▸ TASK REQUIREMENTS:
All entries should be printed precisely as written.

▸ MATERIAL PROVIDED:

Start of Block

Inositol phosphate metabolism in Streptococcus pneumoniae SPN994039
Subsystem of Path2Models BMID000000142193, a genome-scale metabolic model of Streptococcus pneumoniae SPN994039. It holds 4 reactions and 2 genes.
The model assigns no subsystems; reactions are grouped by the KEGG pathway of their KEGG reaction. Arrows are two-way because the pipeline did not curate directions.

1. D-glyceraldehyde-3-phosphate aldose-ketose-isomerase (MNXR5115_i), EC 5.3.1.1
   glycerone phosphate <=> D-glyceraldehyde 3-phosphate  (intracellular)
   Genes: SPN994039_13720

2. 1D-myo-Inositol 3-phosphate phosphohydrolase (MNXR3546_i), EC 3.1.3.25
   H2O + 1D-myo-inositol 3-phosphate(2-) <=> myo-inositol + phosphate  (intracellular)
   Genes: SPN994039_12230

3. 1D-myo-Inositol 4-phosphate phosphohydrolase (MNXR3547_i), EC 3.1.3.25
   H2O + 1D-myo-inositol 4-phosphate(2-) <=> myo-inositol + phosphate  (intracellular)
   Genes: SPN994039_12230

4. 1D-myo-Inositol 1-phosphate phosphohydrolase (MNXR3542_i), EC 3.1.3.25
   H2O + 1D-myo-inositol 1-phosphate(2-) <=> myo-inositol + phosphate  (intracellular)
   Genes: SPN994039_12230

Genes: SPN994039_13720, SPN994039_12230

End of Block

▸ RESULT OF THE EXERCISE:
Inositol phosphate metabolism in Streptococcus pneumoniae SPN994039
Subsystem of Path2Models BMID000000142193, a genome-scale metabolic model of Streptococcus pneumoniae SPN994039. It holds 4 reactions and 2 genes.
The model assigns no subsystems; reactions are grouped by the KEGG pathway of their KEGG reaction. Arrows are two-way because the pipeline did not curate directions.

1. D-glyceraldehyde-3-phosphate aldose-ketose-isomerase (MNXR5115_i), EC 5.3.1.1
   glycerone phosphate <=> D-glyceraldehyde 3-phosphate  (intracellular)
   Genes: SPN994039_13720

2. 1D-myo-Inositol 3-phosphate phosphohydrolase (MNXR3546_i), EC 3.1.3.25
   H2O + 1D-myo-inositol 3-phosphate(2-) <=> myo-inositol + phosphate  (intracellular)
   Genes: SPN994039_12230

3. 1D-myo-Inositol 4-phosphate phosphohydrolase (MNXR3547_i), EC 3.1.3.25
   H2O + 1D-myo-inositol 4-phosphate(2-) <=> myo-inositol + phosphate  (intracellular)
   Genes: SPN994039_12230

4. 1D-myo-Inositol 1-phosphate phosphohydrolase (MNXR3542_i), EC 3.1.3.25
   H2O + 1D-myo-inositol 1-phosphate(2-) <=> myo-inositol + phosphate  (intracellular)
   Genes: SPN994039_12230

Genes: SPN994039_13720, SPN994039_12230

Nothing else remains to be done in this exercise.